Scientific classification
- Kingdom: Plantae
- Clade: Tracheophytes
- Clade: Angiosperms
- Clade: Eudicots
- Order: Saxifragales
- Family: Grossulariaceae
- Genus: Ribes
- Subgenus: Ribes subg. Ribes
- Section: Ribes sect. Symphocalyx
- Species: R. aureum
- Binomial name: Ribes aureum Pursh 1813
- Synonyms: List Chrysobotrya aurea (Pursh) Rydb. ; Chrysobotrya intermedia Spach ; Chrysobotrya lindleyana Spach ; Chrysobotrya odorata (H.L.Wendl.) Rydb. ; Chrysobotrya revoluta Spach ; Coreosma longiflora Lunell ; Coreosma odorata (H.L.Wendl.) Nieuwl. ; Ribes aureum var. longiflorum (Nutt.) Jancz. ; Ribes aureum var. tenuiflorum (Lindl.) Jeps. ; Ribes flavum Berland. ; Ribes fragrans Lodd. ; Ribes longiflorum Nutt. ; Ribes odoratum H.L.Wendl. ; Ribes odoratum var. intermedium (Spach) Rehder ex A. Berger ; Ribes palmatum Deshmukh ; Ribes tenuiflorum Lindl. ;

= Ribes aureum =

- Genus: Ribes
- Species: aureum
- Authority: Pursh 1813

Species of plant

Ribes aureum, known by the common names golden currant, clove currant, pruterberry and buffalo currant, is a species of flowering plant in the genus Ribes native to North America.

== Description ==
The plant is a small to medium-sized deciduous shrub, 2–3 m tall. The leaves are 1.5-4 cm long, green, semi-leathery, with 3 or 5 lobes; they turn red in autumn.

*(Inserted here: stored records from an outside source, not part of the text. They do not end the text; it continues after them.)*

Organism: Vanilla planifolia
Source: MapMan bin assignment (PLAZA 5.0)

Component (6):
HPP92_007947, HPP92_020369, HPP92_023568, HPP92_026633, HPP92_015698, HPP92_024827

Component (10):
HPP92_008514, HPP92_000945, HPP92_018680, HPP92_011886, HPP92_018662, HPP92_013207, HPP92_008509, HPP92_026351, HPP92_019560, HPP92_013797

MapMan bin: Cytoskeleton organisation > microtubular network > alpha-beta-Tubulin heterodimer
Identifier: 20.1.1
Parent terms: is a Cytoskeleton organisation > microtubular network
Child terms with annotated genes: Cytoskeleton organisation > microtubular network > alpha-beta-Tubulin heterodimer > component alpha-Tubulin (6); Cytoskeleton organisation > microtubular network > alpha-beta-Tubulin heterodimer > component beta-Tubulin (10)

The plant blooms in spring with racemes of conspicuous golden yellow flowers, often with a pronounced, spicy fragrance similar to that of cloves or vanilla. Flowers may also be shades of cream to reddish, and are borne in clusters of up to 18. The shrub produces berries about 1 cm in diameter from an early age. The ripe fruits are amber yellow to black. Those of variety villosum are black.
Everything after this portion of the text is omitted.